(Collected data entries)
§ §

Cell wall organisation > lignin > monolignol biosynthesis > Cyt-P450 hydroxylase electron supply
Physcomitrium patens, MapMan bin assignment (MapMan store resource 542)

Identifier: 21.6.1.10
Parent terms: is a Cell wall organisation > lignin > monolignol biosynthesis
Child terms with annotated genes: Cell wall organisation > lignin > monolignol biosynthesis > Cyt-P450 hydroxylase electron supply > NADPH:cytochrome P450 reductase (ATR) (4)

Cell wall organisation > lignin > monolignol biosynthesis > Cyt-P450 hydroxylase electron supply > NADPH:cytochrome P450 reductase (ATR) (4):
- pp3c14_22890v3.1
- pp3c20_9680v3.1
- pp3c8_19940v3.1
- pp3c24_17560v3.1
Tryptophan metabolism in Kytococcus sedentarius 262 KSED
Subsystem of AGORA2 Kytococcus sedentarius 262 KSED, a genome-scale metabolic model of Kytococcus sedentarius 262 KSED, version 2.01. It holds 8 reactions and 6 genes.
Reactions are grouped by the subsystem they have in other AGORA2 strains.

reaction | equation | compartment | EC | gene rule | PMID
anthranilate synthase | chorismate + L-glutamine -> anthranilate + L-glutamate + H+ + Pyruvate | cytoplasm | 4.1.3.27 | Kytococcus_sedentarius_262_KSED__.RAST.CDS.1995 and Kytococcus_sedentarius_262_KSED__.RAST.CDS.519 | -
anthranilate phosphoribosyltransferase | anthranilate + 5-Phospho-alpha-D-ribose 1-diphosphate -> Diphosphate + N-(5-Phospho-D-ribosyl)anthranilate | cytoplasm | 2.4.2.18 | Kytococcus_sedentarius_262_KSED__.RAST.CDS.445 | -
phosphoribosylanthranilate isomerase | N-(5-Phospho-D-ribosyl)anthranilate <-> 1-(2-Carboxyphenylamino)-1-deoxy-D-ribulose 5-phosphate | cytoplasm | 5.3.1.24 | - | -
indole-3-glycerol-phosphate synthase | 1-(2-Carboxyphenylamino)-1-deoxy-D-ribulose 5-phosphate + H+ -> C-(3-Indolyl)-glycerol 3-phosphate + CO2 + H2O | cytoplasm | 4.1.1.48 | Kytococcus_sedentarius_262_KSED__.RAST.CDS.520 | -
tryptophan synthase (indoleglycerol phosphate) | C-(3-Indolyl)-glycerol 3-phosphate + L-serine -> Glyceraldehyde 3-phosphate + H2O + L-tryptophan | cytoplasm | 4.2.1.20 | Kytococcus_sedentarius_262_KSED__.RAST.CDS.522 and Kytococcus_sedentarius_262_KSED__.RAST.CDS.521 | -
(1S,2R)-1-C-(indol-3-yl)glycerol 3-phosphate | C-(3-Indolyl)-glycerol 3-phosphate <-> Glyceraldehyde 3-phosphate + Indole | cytoplasm | 4.2.1.20 | Kytococcus_sedentarius_262_KSED__.RAST.CDS.521 and Kytococcus_sedentarius_262_KSED__.RAST.CDS.522 | -
tryptophan synthase (indole) | Indole + L-serine -> H2O + L-tryptophan | cytoplasm | 4.2.1.122, 4.2.1.20 | Kytococcus_sedentarius_262_KSED__.RAST.CDS.522 and Kytococcus_sedentarius_262_KSED__.RAST.CDS.521 | -
anthranilate synthase 2 | chorismate + Ammonium -> anthranilate + H2O + H+ + Pyruvate | cytoplasm | 4.1.3.27 | Kytococcus_sedentarius_262_KSED__.RAST.CDS.519 and Kytococcus_sedentarius_262_KSED__.RAST.CDS.1995 | -
# Cytoskeleton organisation > nuclear dynamics

Organism: Punica granatum
Source: MapMan bin assignment (PLAZA 5.0)

Cytoskeleton organisation > nuclear dynamics > nuclear envelope to cytoskeleton bridging (2):
PGR042G2987 PGR142G2675

Cytoskeleton organisation > nuclear dynamics > nuclear movement (5):
PGR119G2480, PGR083G2251, PGR042G0929, PGR083G0768, PGR044G1985

Cytoskeleton organisation > nuclear dynamics > nuclear shape determination (9):
- PGR004G0636
- PGR031G1608
- PGR042G0815
- PGR042G1271
- PGR042G1872
- PGR044G2675
- PGR083G2508
- PGR102G0719
- PGR119G1444

Identifier: 20.4
Parent terms: is a Cytoskeleton organisation
Child terms with annotated genes: Cytoskeleton organisation > nuclear dynamics > nuclear envelope to cytoskeleton bridging (2); Cytoskeleton organisation > nuclear dynamics > nuclear movement (5); Cytoskeleton organisation > nuclear dynamics > nuclear shape determination (9)
# IRX2-DT
Organism: Homo sapiens
Evidence: text mining, prediction, high-throughput screens or automatic expansion of pathway diagrams; not curated as such by hand
Identifier: Q86SI9
Protein name: Putative uncharacterized protein IRX2-DT

Text-mined or predicted regulation:
- Transcription factors without a cited paper, each regulates transcription of IRX2-DT: CEBPA, CTCF, E2F1, EGR1, ESR1, FOXA1, GATA3, PRDM14, RUNX1, SOX2, STAT1, TFAP2C [PAZAR, DoRothEA confidence D]

Intercellular roles and location: ecm, intracellular, secreted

§ §

• [Problem statement] The line with "phosphoribosylanthranilate isomerase |" marks the end; reproduce exactly every line from the start of the entries up to it, that line included.

• [Written solution]
Cell wall organisation > lignin > monolignol biosynthesis > Cyt-P450 hydroxylase electron supply
Physcomitrium patens, MapMan bin assignment (MapMan store resource 542)

Identifier: 21.6.1.10
Parent terms: is a Cell wall organisation > lignin > monolignol biosynthesis
Child terms with annotated genes: Cell wall organisation > lignin > monolignol biosynthesis > Cyt-P450 hydroxylase electron supply > NADPH:cytochrome P450 reductase (ATR) (4)

Cell wall organisation > lignin > monolignol biosynthesis > Cyt-P450 hydroxylase electron supply > NADPH:cytochrome P450 reductase (ATR) (4):
- pp3c14_22890v3.1
- pp3c20_9680v3.1
- pp3c8_19940v3.1
- pp3c24_17560v3.1
Tryptophan metabolism in Kytococcus sedentarius 262 KSED
Subsystem of AGORA2 Kytococcus sedentarius 262 KSED, a genome-scale metabolic model of Kytococcus sedentarius 262 KSED, version 2.01. It holds 8 reactions and 6 genes.
Reactions are grouped by the subsystem they have in other AGORA2 strains.

reaction | equation | compartment | EC | gene rule | PMID
anthranilate synthase | chorismate + L-glutamine -> anthranilate + L-glutamate + H+ + Pyruvate | cytoplasm | 4.1.3.27 | Kytococcus_sedentarius_262_KSED__.RAST.CDS.1995 and Kytococcus_sedentarius_262_KSED__.RAST.CDS.519 | -
anthranilate phosphoribosyltransferase | anthranilate + 5-Phospho-alpha-D-ribose 1-diphosphate -> Diphosphate + N-(5-Phospho-D-ribosyl)anthranilate | cytoplasm | 2.4.2.18 | Kytococcus_sedentarius_262_KSED__.RAST.CDS.445 | -
phosphoribosylanthranilate isomerase | N-(5-Phospho-D-ribosyl)anthranilate <-> 1-(2-Carboxyphenylamino)-1-deoxy-D-ribulose 5-phosphate | cytoplasm | 5.3.1.24 | - | -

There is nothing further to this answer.